Content starts

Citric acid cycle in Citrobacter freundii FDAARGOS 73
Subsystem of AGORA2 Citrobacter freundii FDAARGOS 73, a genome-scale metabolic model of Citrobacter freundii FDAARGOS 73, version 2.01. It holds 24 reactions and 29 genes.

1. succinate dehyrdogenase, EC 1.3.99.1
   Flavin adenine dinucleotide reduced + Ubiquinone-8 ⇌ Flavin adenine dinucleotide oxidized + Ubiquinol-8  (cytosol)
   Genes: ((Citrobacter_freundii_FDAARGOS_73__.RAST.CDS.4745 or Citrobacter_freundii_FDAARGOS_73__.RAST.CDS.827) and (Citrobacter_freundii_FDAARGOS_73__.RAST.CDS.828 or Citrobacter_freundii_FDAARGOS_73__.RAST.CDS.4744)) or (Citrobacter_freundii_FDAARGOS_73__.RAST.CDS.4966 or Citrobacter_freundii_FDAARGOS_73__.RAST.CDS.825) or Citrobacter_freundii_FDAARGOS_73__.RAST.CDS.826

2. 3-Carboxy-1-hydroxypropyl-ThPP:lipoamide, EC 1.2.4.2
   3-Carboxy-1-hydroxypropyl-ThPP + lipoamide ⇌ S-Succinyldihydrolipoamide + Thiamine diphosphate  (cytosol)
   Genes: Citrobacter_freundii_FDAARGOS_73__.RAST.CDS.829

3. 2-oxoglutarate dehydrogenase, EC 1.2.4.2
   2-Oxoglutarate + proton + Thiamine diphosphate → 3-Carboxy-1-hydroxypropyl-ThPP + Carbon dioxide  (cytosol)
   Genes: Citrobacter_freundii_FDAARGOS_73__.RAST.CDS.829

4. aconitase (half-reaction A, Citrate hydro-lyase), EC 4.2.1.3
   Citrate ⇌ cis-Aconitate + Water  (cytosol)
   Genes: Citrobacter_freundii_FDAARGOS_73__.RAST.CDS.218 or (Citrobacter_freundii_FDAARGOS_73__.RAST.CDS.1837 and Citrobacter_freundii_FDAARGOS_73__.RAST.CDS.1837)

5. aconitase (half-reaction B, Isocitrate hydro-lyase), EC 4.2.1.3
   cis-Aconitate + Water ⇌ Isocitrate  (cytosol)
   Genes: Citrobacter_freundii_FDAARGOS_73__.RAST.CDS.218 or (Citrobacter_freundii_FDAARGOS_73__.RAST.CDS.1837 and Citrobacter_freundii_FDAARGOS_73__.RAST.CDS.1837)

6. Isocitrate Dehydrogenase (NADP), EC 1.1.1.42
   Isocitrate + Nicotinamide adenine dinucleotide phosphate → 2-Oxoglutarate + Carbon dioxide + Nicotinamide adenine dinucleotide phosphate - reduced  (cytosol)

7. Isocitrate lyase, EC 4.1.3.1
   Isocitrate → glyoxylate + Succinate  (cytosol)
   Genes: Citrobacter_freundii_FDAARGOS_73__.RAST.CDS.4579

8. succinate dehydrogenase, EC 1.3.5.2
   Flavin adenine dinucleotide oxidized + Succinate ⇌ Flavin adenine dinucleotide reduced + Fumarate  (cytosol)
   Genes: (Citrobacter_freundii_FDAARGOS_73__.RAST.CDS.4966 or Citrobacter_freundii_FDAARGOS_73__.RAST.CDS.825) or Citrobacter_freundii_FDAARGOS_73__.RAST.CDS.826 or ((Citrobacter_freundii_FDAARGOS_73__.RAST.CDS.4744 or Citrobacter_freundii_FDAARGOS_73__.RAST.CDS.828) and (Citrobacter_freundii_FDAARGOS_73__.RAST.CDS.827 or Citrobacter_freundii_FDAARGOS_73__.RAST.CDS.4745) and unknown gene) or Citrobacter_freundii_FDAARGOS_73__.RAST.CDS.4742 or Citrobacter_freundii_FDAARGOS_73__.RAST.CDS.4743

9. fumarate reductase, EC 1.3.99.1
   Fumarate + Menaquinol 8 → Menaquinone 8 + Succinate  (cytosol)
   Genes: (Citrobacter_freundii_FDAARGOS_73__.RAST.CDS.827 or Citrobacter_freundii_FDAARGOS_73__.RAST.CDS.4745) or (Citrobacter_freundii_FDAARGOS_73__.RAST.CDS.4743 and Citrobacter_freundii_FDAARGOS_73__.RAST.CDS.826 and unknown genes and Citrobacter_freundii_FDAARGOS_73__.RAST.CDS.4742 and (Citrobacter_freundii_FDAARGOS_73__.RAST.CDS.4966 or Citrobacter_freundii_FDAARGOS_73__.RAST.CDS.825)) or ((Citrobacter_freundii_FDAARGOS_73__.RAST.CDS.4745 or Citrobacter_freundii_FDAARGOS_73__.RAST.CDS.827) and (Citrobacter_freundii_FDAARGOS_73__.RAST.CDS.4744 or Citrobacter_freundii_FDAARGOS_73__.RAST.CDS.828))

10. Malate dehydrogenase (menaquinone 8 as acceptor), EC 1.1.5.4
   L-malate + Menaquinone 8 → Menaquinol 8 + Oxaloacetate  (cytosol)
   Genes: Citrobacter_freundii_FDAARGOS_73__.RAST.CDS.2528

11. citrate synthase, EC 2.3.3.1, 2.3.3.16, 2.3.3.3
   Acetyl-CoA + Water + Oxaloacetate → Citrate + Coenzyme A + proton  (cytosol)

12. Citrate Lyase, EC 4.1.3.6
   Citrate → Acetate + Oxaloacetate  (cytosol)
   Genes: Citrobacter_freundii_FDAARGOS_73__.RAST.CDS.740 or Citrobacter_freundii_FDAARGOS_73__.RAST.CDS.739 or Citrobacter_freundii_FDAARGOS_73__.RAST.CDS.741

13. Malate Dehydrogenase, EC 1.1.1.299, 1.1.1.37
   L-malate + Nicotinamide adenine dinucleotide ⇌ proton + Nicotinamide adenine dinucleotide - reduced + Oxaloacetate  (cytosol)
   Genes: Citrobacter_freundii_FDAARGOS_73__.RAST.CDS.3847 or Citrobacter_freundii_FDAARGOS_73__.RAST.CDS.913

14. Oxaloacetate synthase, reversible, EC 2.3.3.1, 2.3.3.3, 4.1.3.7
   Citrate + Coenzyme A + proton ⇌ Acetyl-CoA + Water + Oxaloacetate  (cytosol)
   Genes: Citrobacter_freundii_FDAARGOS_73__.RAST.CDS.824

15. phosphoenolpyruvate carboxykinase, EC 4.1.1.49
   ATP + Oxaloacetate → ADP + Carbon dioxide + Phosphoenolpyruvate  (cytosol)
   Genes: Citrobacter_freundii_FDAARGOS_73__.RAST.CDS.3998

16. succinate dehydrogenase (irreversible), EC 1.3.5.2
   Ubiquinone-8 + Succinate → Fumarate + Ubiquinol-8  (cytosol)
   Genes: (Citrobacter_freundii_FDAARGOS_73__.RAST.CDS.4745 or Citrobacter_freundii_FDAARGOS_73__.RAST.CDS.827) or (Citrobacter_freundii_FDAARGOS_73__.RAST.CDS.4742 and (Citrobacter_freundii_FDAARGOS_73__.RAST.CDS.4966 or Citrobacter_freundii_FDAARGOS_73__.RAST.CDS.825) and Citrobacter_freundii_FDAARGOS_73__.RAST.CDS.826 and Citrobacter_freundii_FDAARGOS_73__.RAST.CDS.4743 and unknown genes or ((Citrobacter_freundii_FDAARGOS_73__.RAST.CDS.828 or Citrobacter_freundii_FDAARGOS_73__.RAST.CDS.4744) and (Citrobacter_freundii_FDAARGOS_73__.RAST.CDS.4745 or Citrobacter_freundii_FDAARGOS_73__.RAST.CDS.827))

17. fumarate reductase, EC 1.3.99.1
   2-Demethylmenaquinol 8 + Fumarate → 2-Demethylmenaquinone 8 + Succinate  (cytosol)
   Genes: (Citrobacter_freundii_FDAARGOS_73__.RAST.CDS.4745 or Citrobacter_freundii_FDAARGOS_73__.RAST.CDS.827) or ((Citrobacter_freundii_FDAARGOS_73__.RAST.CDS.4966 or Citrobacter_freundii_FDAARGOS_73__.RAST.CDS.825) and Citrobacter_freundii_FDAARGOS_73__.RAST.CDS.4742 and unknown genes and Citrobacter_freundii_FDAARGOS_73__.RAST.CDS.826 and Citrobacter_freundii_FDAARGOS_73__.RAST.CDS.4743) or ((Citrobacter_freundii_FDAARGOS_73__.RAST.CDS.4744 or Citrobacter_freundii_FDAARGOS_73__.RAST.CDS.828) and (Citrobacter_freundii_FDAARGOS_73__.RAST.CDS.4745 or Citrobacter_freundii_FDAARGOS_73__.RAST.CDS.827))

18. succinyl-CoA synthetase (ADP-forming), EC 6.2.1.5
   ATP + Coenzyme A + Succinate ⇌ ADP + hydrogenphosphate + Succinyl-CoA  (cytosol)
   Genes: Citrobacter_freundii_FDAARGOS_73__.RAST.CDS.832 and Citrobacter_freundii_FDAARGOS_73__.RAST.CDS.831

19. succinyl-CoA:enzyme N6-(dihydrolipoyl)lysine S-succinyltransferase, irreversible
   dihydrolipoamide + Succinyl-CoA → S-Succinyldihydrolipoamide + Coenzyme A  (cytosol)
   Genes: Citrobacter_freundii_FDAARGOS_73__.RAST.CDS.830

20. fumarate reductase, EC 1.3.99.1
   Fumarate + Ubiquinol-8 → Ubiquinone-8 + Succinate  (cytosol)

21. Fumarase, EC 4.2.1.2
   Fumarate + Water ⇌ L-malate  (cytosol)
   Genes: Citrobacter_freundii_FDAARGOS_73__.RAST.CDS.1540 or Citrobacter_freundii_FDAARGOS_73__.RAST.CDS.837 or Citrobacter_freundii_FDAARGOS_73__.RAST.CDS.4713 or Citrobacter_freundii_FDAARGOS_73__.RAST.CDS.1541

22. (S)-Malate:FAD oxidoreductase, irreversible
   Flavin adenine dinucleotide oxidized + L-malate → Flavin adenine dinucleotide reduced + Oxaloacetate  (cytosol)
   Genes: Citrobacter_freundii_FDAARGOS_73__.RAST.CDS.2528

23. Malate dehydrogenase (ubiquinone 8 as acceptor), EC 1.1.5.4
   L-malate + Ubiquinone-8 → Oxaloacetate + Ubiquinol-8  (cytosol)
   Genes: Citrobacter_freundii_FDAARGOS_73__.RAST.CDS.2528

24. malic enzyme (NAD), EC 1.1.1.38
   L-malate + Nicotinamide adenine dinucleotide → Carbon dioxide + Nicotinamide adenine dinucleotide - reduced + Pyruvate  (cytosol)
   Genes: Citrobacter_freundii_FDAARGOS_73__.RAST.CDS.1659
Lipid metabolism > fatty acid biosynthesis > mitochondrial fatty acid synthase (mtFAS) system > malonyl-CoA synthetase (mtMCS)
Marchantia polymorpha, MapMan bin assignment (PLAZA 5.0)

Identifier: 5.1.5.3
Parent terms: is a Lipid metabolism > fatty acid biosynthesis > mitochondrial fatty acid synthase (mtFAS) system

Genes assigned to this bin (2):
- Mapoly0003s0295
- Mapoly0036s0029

Content ends

* _TASK DESCRIPTION_
Write out, word for word, the line that contains "24. malic enzyme (NAD), EC 1.1.1.38" and every line after it through the last line of the listing.

* _ANSWER BOX_
24. malic enzyme (NAD), EC 1.1.1.38
   L-malate + Nicotinamide adenine dinucleotide → Carbon dioxide + Nicotinamide adenine dinucleotide - reduced + Pyruvate  (cytosol)
   Genes: Citrobacter_freundii_FDAARGOS_73__.RAST.CDS.1659
Lipid metabolism > fatty acid biosynthesis > mitochondrial fatty acid synthase (mtFAS) system > malonyl-CoA synthetase (mtMCS)
Marchantia polymorpha, MapMan bin assignment (PLAZA 5.0)

Identifier: 5.1.5.3
Parent terms: is a Lipid metabolism > fatty acid biosynthesis > mitochondrial fatty acid synthase (mtFAS) system

Genes assigned to this bin (2):
- Mapoly0003s0295
- Mapoly0036s0029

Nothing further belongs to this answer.